El año pasado, unos amigos y yo orábamos todos los días para que tres mujeres que batallaban contra el cáncer se sanaran. Sabíamos que Dios tenía poder para curarlas. Lo habíamos visto obrar en el pasado y estábamos convencidos de que podía hacerlo otra vez. En cada caso, hubo días en que parecía que sanarse era una realidad, y nos alegrábamos. Pero todas murieron ese otoño. Algunos dijeron que fue «la sanación definitiva»; y en cierto modo, lo fue. Aun así, lamentamos profundamente perderlas. Queríamos que Dios las sanara a todas —aquí y ahora—, pero por razones que no entendemos, no ocurrió ningún milagro.
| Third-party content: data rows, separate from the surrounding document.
Oxidative Phosphorylation in an organism or community that the file does not name
Subsystem of target_model_Cluster24_nrps (kaist-sbml/gem), a genome-scale metabolic model of an organism or community that the file does not name. It holds 16 reactions and 80 genes.

1. ATP synthase (four protons for one ATP) (ATPS4r), EC 3.6.3.14
   4 H+ [extracellular] + ADP [cytoplasm] + Phosphate [cytoplasm] <-> 3 H+ [cytoplasm] + ATP [cytoplasm] + H2O [cytoplasm]
   Genes: (SVEN_RS24900 and SVEN_RS24905 and SVEN_RS24910 and SVEN_RS31795 and SVEN_RS24915 and SVEN_RS24920 and SVEN_RS24925 and SVEN_RS24930 and SVEN_RS24935 and SVEN_RS24940) or (SVEN_RS24905 and SVEN_RS24910 and SVEN_RS31795 and SVEN_RS24915 and SVEN_RS24920 and SVEN_RS24925 and SVEN_RS24930 and SVEN_RS24935 and SVEN_RS24940)

2. NAD transhydrogenase (NADTRHD), EC 1.6.1.1, 1.6.1.2, 1.6.1.3
   Nicotinamide adenine dinucleotide + Nicotinamide adenine dinucleotide phosphate - reduced -> Nicotinamide adenine dinucleotide - reduced + Nicotinamide adenine dinucleotide phosphate  (cytoplasm)
   Genes: SVEN_RS03075 and SVEN_RS03070

3. nitrite Reductase (NADH) (NTRIR2x), EC 1.7.1.15, 1.7.1.4
   Nitrite + 3 Nicotinamide adenine dinucleotide - reduced + 5 H+ -> 3 Nicotinamide adenine dinucleotide + Ammonium + 2 H2O  (cytoplasm)
   Genes: SVEN_RS11195 and SVEN_RS15060 and SVEN_RS11200 and SVEN_RS11205

4. polyphosphate kinase (PPK2r)
   ATP + Diphosphate <-> ADP + Inorganic triphosphate  (cytoplasm)
   Genes: SVEN_RS19370

5. NAD(P) transhydrogenase (THD2), EC 1.6.1.1
   2 H+ [extracellular] + Nicotinamide adenine dinucleotide - reduced [cytoplasm] + Nicotinamide adenine dinucleotide phosphate [cytoplasm] -> Nicotinamide adenine dinucleotide [cytoplasm] + Nicotinamide adenine dinucleotide phosphate - reduced [cytoplasm] + 2 H+ [cytoplasm]
   Genes: SVEN_RS03075 and SVEN_RS03070

6. thioredoxin reductase (NADPH) (TRDR), EC 1.6.4.5, 1.8.1.9
   Oxidized thioredoxin + H+ + Nicotinamide adenine dinucleotide phosphate - reduced -> Reduced thioredoxin + Nicotinamide adenine dinucleotide phosphate  (cytoplasm)
   Genes: SVEN_RS18120 or SVEN_RS02775 or (SVEN_RS34085 and SVEN_RS18120 and SVEN_RS02775) or SVEN_RS25260 or SVEN_RS18115 or SVEN_RS25260 or SVEN_RS18115

7. cytochrome bc1c complex (reductase, menaquinol: 2 protons) (CYO2a)
   6 H+ [cytoplasm] + Menaquinol 9 [cytoplasm] + 2 Ferricytochrome c [cytoplasm] -> 2 Ferrocytochrome c [cytoplasm] + 6 H+ [extracellular] + Menaquinone 9 [cytoplasm]
   Genes: (SVEN_RS08880 and SVEN_RS08885 and SVEN_RS08875) or SVEN_RS08875

8. cytochrome aa3 oxidase (2 protons) (CYO2b)
   2 Ferrocytochrome c + 0.5 O2 -> 2 Ferricytochrome c + H2O  (cytoplasm)
   Genes: (SVEN_RS07670 and SVEN_RS08915 and SVEN_RS06740 and SVEN_RS08910) or (SVEN_RS07655 and SVEN_RS08890 and SVEN_RS06740 and SVEN_RS08910)

9. glycerol-3-phosphate dehydrogenase (menaquinone-9) (G3PD6)
   Glycerol 3-phosphate + Menaquinone 9 -> Menaquinol 9 + Dihydroxyacetone phosphate  (cytoplasm)
   Genes: SVEN_RS06130 or SVEN_RS22135 or SVEN_RS35785 or SVEN_RS06130 or SVEN_RS22135 or SVEN_RS35785

10. cytochrome oxidase bd (menaquinol-9: 2 protons) (CYTBD2)
   2 H+ [cytoplasm] + 0.5 O2 [cytoplasm] + Menaquinol 9 [cytoplasm] -> 2 H+ [extracellular] + H2O [cytoplasm] + Menaquinone 9 [cytoplasm]
   Genes: SVEN_RS18345 and SVEN_RS26880 and SVEN_RS18350

11. L-Lactate dehydrogenase (menaquinone) (L-LACD4)
   Menaquinone 9 + L-Lactate -> Menaquinol 9 + Pyruvate  (cytoplasm)
   Genes: SVEN_RS00865

12. fumarate reductase (menaquione-9) (FRD8)
   Menaquinol 9 + Fumarate -> Menaquinone 9 + Succinate  (cytoplasm)
   Genes: SVEN_RS33870 and SVEN_RS22500 and SVEN_RS33865 and SVEN_RS23600 and SVEN_RS33860

13. NADH dehydrogenase (menaquinone-9 & 0 protons) (NADH10)
   Nicotinamide adenine dinucleotide - reduced + Menaquinone 9 + H+ -> Menaquinol 9 + Nicotinamide adenine dinucleotide  (cytoplasm)
   Genes: SVEN_RS19205 or SVEN_RS14310 or SVEN_RS01020 or SVEN_RS19205 or SVEN_RS14310 or SVEN_RS01020 or SVEN_RS17215 or SVEN_RS00625

14. NADH dehydrogenase (menaquinone-9 & 3 protons) (NADH17)
   Menaquinone 9 [cytoplasm] + Nicotinamide adenine dinucleotide - reduced [cytoplasm] + 4 H+ [cytoplasm] -> Nicotinamide adenine dinucleotide [cytoplasm] + 3 H+ [extracellular] + Menaquinol 9 [cytoplasm]
   Genes: SVEN_RS21150 or (SVEN_RS21165 and SVEN_RS16040 and SVEN_RS21160 and SVEN_RS21370 and SVEN_RS21155) or (SVEN_RS21165 and SVEN_RS16040 and SVEN_RS21170 and SVEN_RS21175) or (SVEN_RS21180 and SVEN_RS21380 and SVEN_RS21185 and SVEN_RS21175) or (SVEN_RS21190 and SVEN_RS21380 and SVEN_RS21185) or (SVEN_RS21195 and SVEN_RS21385) or (SVEN_RS21200 and SVEN_RS21390) or (SVEN_RS21400 and SVEN_RS21205 and SVEN_RS21395) or SVEN_RS21400 or SVEN_RS21205 or (SVEN_RS21410 and SVEN_RS21215 and SVEN_RS21405 and SVEN_RS21210) or SVEN_RS21410 or SVEN_RS21215

15. succinate dehydrogenase (menaquione-9) (SUCD3)
   2 H+ [extracellular] + Menaquinone 9 [cytoplasm] + Succinate [cytoplasm] -> Fumarate [cytoplasm] + 2 H+ [cytoplasm] + Menaquinol 9 [cytoplasm]
   Genes: SVEN_RS15990 or SVEN_RS22500 or SVEN_RS33865 or SVEN_RS23600 or (SVEN_RS22495 and SVEN_RS15990 and SVEN_RS22500 and SVEN_RS33865 and SVEN_RS23600) or (SVEN_RS22505 and SVEN_RS22510 and SVEN_RS23595)

16. pyruvate oxidase (POX3)
   Pyruvate + H2O + Flavin adenine dinucleotide oxidized -> Acetate + CO2 + Flavin adenine dinucleotide reduced  (cytoplasm)
   Genes: SVEN_RS25735 or SVEN_RS30170 or SVEN_RS29485 or SVEN_RS33130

Algunas personas seguían a Jesús por los milagros que hacía y para que les supliera sus necesidades (Juan 6:2, 26). Otras, simplemente, lo veían como el hijo del carpintero (Mateo 13:55-58), y algunas otras esperaban que fuera su líder político (Lucas 19:37-38). Había quienes pensaban que era un gran maestro (Mateo 7:28-29), mientras que otros dejaban de seguirlo porque les resultaba difícil entender lo que enseñaba (Juan 6:66).


Aun hoy, Jesús no siempre cumple nuestras expectativas; sin embargo, Él es muchísimo más de lo que podemos imaginar: es el que da vida eterna (vv. 47-48); es bueno y sabio; y ama, perdona, permanece cerca y consuela.